Gut microbiome atlas model msp_0909: Pyruvate metabolism
Organism: [Clostridium] sp. CAG:768 (metagenomic species pangenome msp_0909)
9 reactions.
The model file names no subsystems; reactions are grouped by the subsystem or pathway that their identifiers have in BiGG, VMH, KEGG or MetaCyc.

- PPi + AMP + Phosphoenolpyruvate → ATP + Phosphate + Pyruvate + H+ in the cytosol. ATP:pyruvate,orthophosphate phosphotransferase (EC 2.7.9.1), no gene assigned.
- O2 + Phosphate + Pyruvate + 2 H+ → CO2 + H2O2 + Acetylphosphate in the cytosol. Pyruvate:oxygen 2-oxidoreductase (phosphorylating) (EC 1.2.3.3), no gene assigned.
- NAD + L-Malate ⇌ NADH + CO2 + Pyruvate in the cytosol. (S)-Malate:NADP+ oxidoreductase(oxaloacetate-decarboxylating) (EC 1.1.1.38, 1.1.1.39, 1.1.1.40, 4.1.1.3), no gene assigned.
- NADP + L-Malate ⇌ NADPH + CO2 + Pyruvate in the cytosol. (S)-Malate:NADP+ oxidoreductase(oxaloacetate-decarboxylating) (EC 1.1.1.38, 1.1.1.39, 1.1.1.40, 4.1.1.3), no gene assigned.
- NADH + Pyruvate + H+ → NAD + D-Lactate in the cytosol. (R)-Lactate:NAD+ oxidoreductase (EC 1.1.1.28), no gene assigned.
- Oxaloacetate + H+ → CO2 + Pyruvate in the cytosol. Oxaloacetate carboxy-lyase (EC 4.1.1.3), no gene assigned.
- H2O + (R)-S-Lactoylglutathione → GSH + H+ + D-Lactate in the cytosol. S-(2-Hydroxyacyl)glutathione hydrolase (EC 3.1.2.6), no gene assigned.
- Phosphoenolpyruvate + NDP → Pyruvate + NTP in the cytosol. NTP:pyruvate O2-phosphotransferase (EC 2.7.1.40), no gene assigned.
- (R)-S-Lactoylglutathione → GSH + 2-Oxopropanal in the cytosol. (R)-S-Lactoylglutathione methylglyoxal-lyase (isomerizing) (EC 4.4.1.5), no gene assigned.
Valine, leucine, and isoleucine metabolism in Corynebacterium jeddahense JCB
Subsystem of EMBL GEMs Corynebacterium jeddahense JCB, a genome-scale metabolic model of Corynebacterium jeddahense JCB. It holds 14 reactions and 10 genes.
The model file names no subsystems; reactions are grouped by the subsystem or pathway that their identifiers have in BiGG, VMH, KEGG or MetaCyc.

1. Acetolactate synthase (ACLS), EC 2.2.1.6
   H+ + 2 Pyruvate → (S)-2-Acetolactate + CO2  (cytosol)
   Genes: WP_042407739.1 and WP_042407742.1

2. Dihydroxy-acid dehydratase (2,3-dihydroxy-3-methylbutanoate) (DHAD1), EC 4.2.1.9
   (R)-2,3-Dihydroxy-3-methylbutanoate → 3-Methyl-2-oxobutanoate + H2O  (cytosol)
   Genes: WP_042407750.1

3. 2-isopropylmalate synthase (IPPS), EC 2.3.3.13
   3-Methyl-2-oxobutanoate + Acetyl-CoA + H2O → 3-Carboxy-3-hydroxy-4-methylpentanoate + Coenzyme A + H+  (cytosol)
   Genes: WP_042409744.1

4. 2-isopropylmalate hydratase (IPPMIb), EC 4.2.1.33
   2-Isopropylmaleate + H2O ⇌ 3-Carboxy-3-hydroxy-4-methylpentanoate  (cytosol)
   Genes: WP_042408759.1 and WP_042408763.1

5. Valine transaminase (VALTA), EC 2.6.1.6
   2-Oxoglutarate + L-Valine ⇌ 3-Methyl-2-oxobutanoate + L-Glutamate  (cytosol)
   Genes: WP_042405611.1

6. Isoleucine transaminase (ILETA), EC 2.6.1.42
   2-Oxoglutarate + L-Isoleucine ⇌ (S)-3-Methyl-2-oxopentanoate + L-Glutamate  (cytosol)
   Genes: WP_042405611.1

7. Leucine transaminase (LEUTA), EC 2.6.1.67
   2-Oxoglutarate + L-Leucine ⇌ 4-Methyl-2-oxopentanoate + L-Glutamate  (cytosol)
   Genes: WP_042405611.1

8. 3-isopropylmalate dehydrogenase (IPMD), EC 1.1.1.85
   3-Carboxy-2-hydroxy-4-methylpentanoate + Nicotinamide adenine dinucleotide → 3-Carboxy-4-methyl-2-oxopentanoate + H+ + Nicotinamide adenine dinucleotide - reduced  (cytosol)
   Genes: WP_042406645.1

9. 2-Oxo-4-methyl-3-carboxypentanoate decarboxylation (OMCDC), EC 1.1.1.85
   3-Carboxy-4-methyl-2-oxopentanoate + H+ → 4-Methyl-2-oxopentanoate + CO2  (cytosol)
   Genes: spontaneous

10. 3-isopropylmalate dehydratase (IPPMIa), EC 4.2.1.33
   3-Carboxy-2-hydroxy-4-methylpentanoate ⇌ 2-Isopropylmaleate + H2O  (cytosol)
   Genes: WP_042408759.1 and WP_042408763.1

11. L-threonine deaminase (THRD_L), EC 4.3.1.19
   L-Threonine → 2-Oxobutanoate + Ammonium  (cytosol)
   Genes: WP_042405010.1

12. 2-aceto-2-hydroxybutanoate synthase (ACHBS), EC 2.2.1.6
   2-Oxobutanoate + H+ + Pyruvate → (S)-2-Aceto-2-hydroxybutanoate + CO2  (cytosol)

13. Ketol-acid reductoisomerase (2-Acetolactate) (KARA2), EC 1.1.1.86
   (S)-2-Aceto-2-hydroxybutanoate + H+ + Nicotinamide adenine dinucleotide phosphate - reduced ⇌ (R)-2,3-Dihydroxy-3-methylpentanoate + Nicotinamide adenine dinucleotide phosphate  (cytosol)
   Genes: WP_042407758.1

14. Dihydroxy-acid dehydratase (2,3-dihydroxy-3-methylpentanoate) (DHAD2), EC 4.2.1.9
   (R)-2,3-Dihydroxy-3-methylpentanoate → (S)-3-Methyl-2-oxopentanoate + H2O  (cytosol)
   Genes: WP_042407750.1
BiGGr 562_30433: Transport, Inner Membrane (part 1 of 2)
Organism: Escherichia coli (genome 562.30433)
301 reactions and 272 genes.
The model file names no subsystems; reactions are grouped by the subsystem or pathway that their identifiers have in BiGG, VMH, KEGG or MetaCyc.

1. sucrose transport via PEP:Pyr  (periplasm) (SUCptspp)
   phosphonatoenolpyruvate [cytosol] + sucrose [periplasm] → pyruvate [cytosol] + sucrose 6(F)-phosphate(2-) [cytosol]
   Genes: MEKAAHDD_02950 and MEKAAHDD_02948 and MEKAAHDD_02949 and MEKAAHDD_02961

2. pyruvate reversible transport via proton symport (periplasm) (PYRt2rpp)
   hydron [periplasm] + pyruvate [periplasm] ⇌ hydron [cytosol] + pyruvate [cytosol]

3. 2-oxoglutarate reversible transport via symport (periplasm) (AKGt2rpp)
   2-oxoglutarate(2-) [periplasm] + hydron [periplasm] ⇌ 2-oxoglutarate(2-) [cytosol] + hydron [cytosol]
   Genes: MEKAAHDD_03117

4. L-tryptophan reversible transport via proton symport (periplasm) (TRPt2rpp)
   hydron [periplasm] + L-tryptophan zwitterion [periplasm] ⇌ hydron [cytosol] + L-tryptophan zwitterion [cytosol]
   Genes: MEKAAHDD_03837 or MEKAAHDD_04402 or MEKAAHDD_00107

5. L-tyrosine reversible transport via proton symport (periplasm) (TYRt2rpp)
   hydron [periplasm] + L-tyrosine [periplasm] ⇌ hydron [cytosol] + L-tyrosine [cytosol]
   Genes: MEKAAHDD_02349 or MEKAAHDD_00107

6. Xanthosine transport via proton symport (periplasm) (XTSNt2rpp)
   hydron [periplasm] + xanthosine [periplasm] ⇌ hydron [cytosol] + xanthosine [cytosol]
   Genes: MEKAAHDD_02938

7. L-arabinose transport via proton symport (periplasm) (ARBt2rpp)
   aldehydo-L-arabinose [periplasm] + hydron [periplasm] ⇌ aldehydo-L-arabinose [cytosol] + hydron [cytosol]
   Genes: MEKAAHDD_03400

8. L-arabinose transport via proton antiport (periplasm) (ARBt3ipp)
   aldehydo-L-arabinose [cytosol] + hydron [periplasm] → aldehydo-L-arabinose [periplasm] + hydron [cytosol]
   Genes: MEKAAHDD_01761

9. L-arabinose transport via ABC system (periplasm) (ARBabcpp), EC 3.6.3.17
   aldehydo-L-arabinose [periplasm] + ATP(4-) [cytosol] + H2O [cytosol] → ADP(3-) [cytosol] + aldehydo-L-arabinose [cytosol] + hydron [cytosol] + phosphate [cytosol]
   Genes: MEKAAHDD_02341 and MEKAAHDD_02343 and MEKAAHDD_02342

10. adenine transport via proton symport (reversible) (periplasm) (ADEt2rpp)
   adenine [periplasm] + hydron [periplasm] ⇌ adenine [cytosol] + hydron [cytosol]
   Genes: MEKAAHDD_04344 or MEKAAHDD_04407 or MEKAAHDD_04356

11. allantoin transport in via proton symport (periplasm) (ALLTNt2rpp)
   1-(5-hydroxy-2-oxo-2,3-dihydroimidazol-4-yl)urea [periplasm] + hydron [periplasm] ⇌ 1-(5-hydroxy-2-oxo-2,3-dihydroimidazol-4-yl)urea [cytosol] + hydron [cytosol]
   Genes: MEKAAHDD_00538

12. L-asparagine reversible transport via proton symport (periplasm) (ASNt2rpp)
   L-asparagine [periplasm] + hydron [periplasm] ⇌ L-asparagine [cytosol] + hydron [cytosol]
   Genes: MEKAAHDD_01844

13. L-fucose transport via proton symport (periplasm) (FUCtpp)
   alpha-L-fucose [periplasm] + hydron [periplasm] ⇌ alpha-L-fucose [cytosol] + hydron [cytosol]
   Genes: MEKAAHDD_03353

14. D-galactarte transport via proton symport, reversible (periplasm) (GALCTt2rpp)
   galactarate(2-) [periplasm] + hydron [periplasm] ⇌ galactarate(2-) [cytosol] + hydron [cytosol]
   Genes: MEKAAHDD_03341 or MEKAAHDD_03801

15. acetate reversible transport via proton symport (periplasm) (ACt2rpp)
   acetate [periplasm] + hydron [periplasm] ⇌ acetate [cytosol] + hydron [cytosol]
   Genes: MEKAAHDD_00009

16. 2-dehydro-3-deoxy-D-gluconate transport via proton symport, reversible (periplasm) (DDGLCNt2rpp)
   2-dehydro-3-deoxy-D-gluconate [periplasm] + hydron [periplasm] ⇌ 2-dehydro-3-deoxy-D-gluconate [cytosol] + hydron [cytosol]
   Genes: MEKAAHDD_04617

17. L-carnitine outward transport (H+ antiport) (CRNt2rpp)
   (R)-carnitine [periplasm] + hydron [periplasm] ⇌ (R)-carnitine [cytosol] + hydron [cytosol]
   Genes: MEKAAHDD_04875

18. D-carnitine outward transport (H+ antiport) (CRNDt2rpp)
   (S)-carnitine [periplasm] + hydron [periplasm] ⇌ (S)-carnitine [cytosol] + hydron [cytosol]
   Genes: MEKAAHDD_04875

19. L-carnitine/D-carnitine antiporter (periplasm) (CRNt8pp)
   (S)-carnitine [cytosol] + (R)-carnitine [periplasm] → (S)-carnitine [periplasm] + (R)-carnitine [cytosol]
   Genes: MEKAAHDD_00038

20. D-carnitine transport via ABC system (periplasm) (CRNDabcpp)
   ATP(4-) [cytosol] + (S)-carnitine [periplasm] + H2O [cytosol] → ADP(3-) [cytosol] + (S)-carnitine [cytosol] + hydron [cytosol] + phosphate [cytosol]
   Genes: MEKAAHDD_03221 and MEKAAHDD_03219 and MEKAAHDD_03220

21. cronobetaine outward transport (H+ antiport) (CTBTt2rpp)
   (E)-4-(trimethylammonio)but-2-enoate [periplasm] + hydron [periplasm] ⇌ (E)-4-(trimethylammonio)but-2-enoate [cytosol] + hydron [cytosol]
   Genes: MEKAAHDD_04875

22. phenylacetaldehyde reversible transport via proton symport (periplasm) (PACALDt2rpp)
   hydron [periplasm] + phenylacetaldehyde [periplasm] ⇌ hydron [cytosol] + phenylacetaldehyde [cytosol]

23. L-lactate reversible transport via proton symport (periplasm) (L_LACt2rpp)
   hydron [periplasm] + (S)-lactate [periplasm] ⇌ hydron [cytosol] + (S)-lactate [cytosol]
   Genes: MEKAAHDD_04295 or MEKAAHDD_03650

24. Indole transport via proton symport, irreversible (periplasm) (INDOLEt2pp)
   hydron [cytosol] + 3H-indole [cytosol] → hydron [periplasm] + 3H-indole [periplasm]
   Genes: MEKAAHDD_03949 and MEKAAHDD_03948 and MEKAAHDD_03712

25. succinate transport via proton symport (2 H) (periplasm) (SUCCt2_2pp)
   2 hydron [periplasm] + succinate(2-) [periplasm] → 2 hydron [cytosol] + succinate(2-) [cytosol]
   Genes: MEKAAHDD_04208 or MEKAAHDD_00009

26. L-proline reversible transport via proton symport (periplasm) (PROt2rpp)
   hydron [periplasm] + L-proline [periplasm] ⇌ hydron [cytosol] + L-proline [cytosol]
   Genes: MEKAAHDD_04875 or MEKAAHDD_00428

27. D-fructuronate transport via proton symport, reversible (periplasm) (FRUURt2rpp)
   D-fructofuranuronate [periplasm] + hydron [periplasm] ⇌ D-fructofuranuronate [cytosol] + hydron [cytosol]
   Genes: MEKAAHDD_05079

28. D-glycerate transport via proton symport, reversible (periplasm) (GLYCAt2rpp)
   D-glycerate [periplasm] + hydron [periplasm] ⇌ D-glycerate [cytosol] + hydron [cytosol]
   Genes: MEKAAHDD_03801 or MEKAAHDD_03341

29. L-glutamate transport via proton symport, reversible (periplasm) (GLUt2rpp)
   L-glutamate(1-) [periplasm] + hydron [periplasm] ⇌ L-glutamate(1-) [cytosol] + hydron [cytosol]
   Genes: MEKAAHDD_04846

30. 4-aminobutyrate/glutamate antiport (periplasm) (GLUABUTt7pp)
   gamma-aminobutyric acid [cytosol] + L-glutamate(1-) [periplasm] ⇌ gamma-aminobutyric acid [periplasm] + L-glutamate(1-) [cytosol]
   Genes: MEKAAHDD_01803

31. 4-aminobutyrate transport in via proton symport (periplasm) (ABUTt2pp)
   gamma-aminobutyric acid [periplasm] + hydron [periplasm] → gamma-aminobutyric acid [cytosol] + hydron [cytosol]
   Genes: MEKAAHDD_03205

32. 3-hydroxycinnamic acid transport via proton symport, reversible (periplasm) (HCINNMt2rpp)
   trans-3-coumarate [periplasm] + hydron [periplasm] ⇌ trans-3-coumarate [cytosol] + hydron [cytosol]
   Genes: MEKAAHDD_00385

33. L-histidine reversible transport via proton symport (periplasm) (HISt2rpp)
   hydron [periplasm] + L-histidine zwitterion [periplasm] ⇌ hydron [cytosol] + L-histidine zwitterion [cytosol]
   Genes: MEKAAHDD_00107

34. D-galacturonate transport via proton symport, reversible (periplasm) (GALURt2rpp)
   aldehydo-D-galacturonate [periplasm] + hydron [periplasm] ⇌ aldehydo-D-galacturonate [cytosol] + hydron [cytosol]
   Genes: MEKAAHDD_03768

35. D-gluconate transport via proton symport, reversible (periplasm) (GLCNt2rpp)
   D-gluconate [periplasm] + hydron [periplasm] ⇌ D-gluconate [cytosol] + hydron [cytosol]
   Genes: MEKAAHDD_05079 or MEKAAHDD_04110 or MEKAAHDD_04088

36. D-glucarate transport via proton symport, reversible (periplasm) (GLCRt2rpp)
   D-glucarate(2-) [periplasm] + hydron [periplasm] ⇌ D-glucarate(2-) [cytosol] + hydron [cytosol]
   Genes: MEKAAHDD_03801 or MEKAAHDD_03341

37. 3-phenylpropionate transport via proton symport, reversible (periplasm) (PPPNt2rpp)
   hydron [periplasm] + 3-phenylpropionate [periplasm] ⇌ hydron [cytosol] + 3-phenylpropionate [cytosol]
   Genes: MEKAAHDD_03064

38. D-glucuronate transport via proton symport, reversible (periplasm) (GLCURt2rpp)
   D-glucopyranuronate [periplasm] + hydron [periplasm] ⇌ D-glucopyranuronate [cytosol] + hydron [cytosol]
   Genes: MEKAAHDD_04617 or MEKAAHDD_03768

39. glycolate transport via proton symport, reversible (periplasm) (GLYCLTt2rpp)
   glycolate [periplasm] + hydron [periplasm] ⇌ glycolate [cytosol] + hydron [cytosol]
   Genes: MEKAAHDD_04295 or MEKAAHDD_03650

40. 3-(3-hydroxyphenyl)propionate transport via proton symport, reversible (periplasm) (HPPPNt2rpp)
   3-(3-hydroxyphenyl)propanoate [periplasm] + hydron [periplasm] ⇌ 3-(3-hydroxyphenyl)propanoate [cytosol] + hydron [cytosol]
   Genes: MEKAAHDD_00385

41. D-lactate transport via proton symport (periplasm) (D_LACt2pp)
   hydron [periplasm] + (R)-lactate [periplasm] ⇌ hydron [cytosol] + (R)-lactate [cytosol]
   Genes: MEKAAHDD_04295 or MEKAAHDD_03650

_ _ _

→ **THE PROBLEM**
Set down the lines of the listing above verbatim, first line through the line containing "- O2 + Phosphate", inclusive; add no other lines.

→ **OUTPUT FOR THIS EXERCISE**
Gut microbiome atlas model msp_0909: Pyruvate metabolism
Organism: [Clostridium] sp. CAG:768 (metagenomic species pangenome msp_0909)
9 reactions.
The model file names no subsystems; reactions are grouped by the subsystem or pathway that their identifiers have in BiGG, VMH, KEGG or MetaCyc.

- PPi + AMP + Phosphoenolpyruvate → ATP + Phosphate + Pyruvate + H+ in the cytosol. ATP:pyruvate,orthophosphate phosphotransferase (EC 2.7.9.1), no gene assigned.
- O2 + Phosphate + Pyruvate + 2 H+ → CO2 + H2O2 + Acetylphosphate in the cytosol. Pyruvate:oxygen 2-oxidoreductase (phosphorylating) (EC 1.2.3.3), no gene assigned.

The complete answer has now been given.